Nepal: Current Situation


Nepal is among the poorest, least developed countries in the world. 25 per cent of the population lives on less than US $0.50 per day. (Source: UN World Food Programme) Malnutrition rates are alarming:

one in three children under 5 years is stunted from hunger. In the the mountains, poverty and stunting are much worse –  almost half the children are stunted. Child mortality rates are high, in remote mountain villages where common childhood diseases carry them away (these figures are related to poverty and low literacy rates).

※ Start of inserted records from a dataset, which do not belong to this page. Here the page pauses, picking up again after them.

Organism: Mergibacter septicus. Proteins placed by automatic annotation (unreviewed entries).

Sub-pathway: L-histidine from 5-phospho-alpha-D-ribose 1-diphosphate
Step 1 of 9: ATP phosphoribosyltransferase (EC 2.4.2.17). Genes: hisG (CEP48_04575, A0A8D4IXZ6)
  1-(5-phospho-beta-D-ribosyl)-ATP + diphosphate = 5-phospho-alpha-D-ribose 1-diphosphate + ATP [RHEA:18473]
Step 3 of 9: phosphoribosyl-AMP cyclohydrolase (EC 3.5.4.19); phosphoribosyl-ATP diphosphatase (EC 3.6.1.31). Genes: hisI (CEP48_04540, A0A8D4J089)
  1-(5-phospho-beta-D-ribosyl)-5'-AMP + H2O = 1-(5-phospho-beta-D-ribosyl)-5-[(5-phospho-beta-D-ribosylamino)methylideneamino]imidazole-4-carboxamide [RHEA:20049]
  1-(5-phospho-beta-D-ribosyl)-ATP + H2O = 1-(5-phospho-beta-D-ribosyl)-5'-AMP + diphosphate + H(+) [RHEA:22828]
Step 4 of 9: 1-(5-phosphoribosyl)-5-[(5-phosphoribosylamino)methylideneamino]imidazole-4-carboxamide isomerase (EC 5.3.1.16). Genes: hisA (CEP48_04550, A0A8D4J055)
  1-(5-phospho-beta-D-ribosyl)-5-[(5-phospho-beta-D-ribosylamino)methylideneamino]imidazole-4-carboxamide = 5-[(5-phospho-1-deoxy-D-ribulos-1-ylimino)methylamino]-1-(5-phospho-beta-D-ribosyl)imidazole-4-carboxamide [RHEA:15469]
Step 5 of 9: imidazole glycerol-phosphate synthase (EC 4.3.2.10). Genes: hisF (CEP48_04545, A0A8E3SD01)
  5-[(5-phospho-1-deoxy-D-ribulos-1-ylimino)methylamino]-1-(5-phospho-beta-D-ribosyl)imidazole-4-carboxamide + L-glutamine = D-erythro-1-(imidazol-4-yl)glycerol 3-phosphate + 5-amino-1-(5-phospho-beta-D-ribosyl)imidazole-4-carboxamide + L-glutamate + H(+) [RHEA:24793]
Step 5 of 9: imidazole glycerol-phosphate synthase (EC 4.3.2.10); glutaminase (EC 3.5.1.2). Genes: hisH (CEP48_04555, A0A8E3MG57)
  5-[(5-phospho-1-deoxy-D-ribulos-1-ylimino)methylamino]-1-(5-phospho-beta-D-ribosyl)imidazole-4-carboxamide + L-glutamine = D-erythro-1-(imidazol-4-yl)glycerol 3-phosphate + 5-amino-1-(5-phospho-beta-D-ribosyl)imidazole-4-carboxamide + L-glutamate + H(+) [RHEA:24793]
  L-glutamine + H2O = L-glutamate + NH4(+) [RHEA:15889]
Step 6 of 9: imidazoleglycerol-phosphate dehydratase (EC 4.2.1.19); histidinol-phosphatase (EC 3.1.3.15). Genes: hisB (CEP48_04560, A0A8D4LNW9)
  D-erythro-1-(imidazol-4-yl)glycerol 3-phosphate = 3-(imidazol-4-yl)-2-oxopropyl phosphate + H2O [RHEA:11040]
  L-histidinol phosphate + H2O = L-histidinol + phosphate [RHEA:14465]
Step 7 of 9: histidinol-phosphate transaminase (EC 2.6.1.9). Genes: hisC (CEP48_06985, A0A8D4IY27), hisC (CEP48_04565, A0A8D4LM90)
  L-histidinol phosphate + 2-oxoglutarate = 3-(imidazol-4-yl)-2-oxopropyl phosphate + L-glutamate [RHEA:23744]
Step 9 of 9: histidinol dehydrogenase (EC 1.1.1.23). Genes: hisD (CEP48_04570, A0A8D4IX77)
  L-histidinol + 2 NAD(+) + H2O = L-histidine + 2 NADH + 3 H(+) [RHEA:20641]

Pathway: L-histidine biosynthesis (amino-acid biosynthesis) in Mergibacter septicus.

Exclusion, abject poverty and hunger erupted into civil war in 1996. The killing and destruction raged for ten years; it left no one untouched. The end of the war saw what little infrastructure there had been destroyed. Since then, continued political instability, corruption, high prices, the pandemic and extreme natural disasters have pushed the country further into chaos and hunger. Massive earthquakes in 2015 killed thousands and displaced many more. In the mountains, the farmers lost everything—their homes, their tools and their livelihoods.

At SMD School, we survived the 2015 earthquakes without injuries, but had lost 30 per cent of our building space. We had to use the money that was meant for a new school (outside the valley/liquefaction risk) to repair and retrofit our buildings. We are now working to recoup the money we’ve lost so we can build safer accomodations.

Learn more about Nepal’s air pollution problem from The Himalayan Times.

The Kathmandu Valley is an active seismic zone – “The Kathmandu Basin is a broad valley in the foothills leading to the high Himalayas. This valley was formerly the site of a lake within which up to 600 meters of thickness of river delta and lake sediment accumulated. Compared to bedrock around and beneath the basin, seismic waves from the Gorkha earthquake caused these lake sediments to shake like Jello in a bowl.”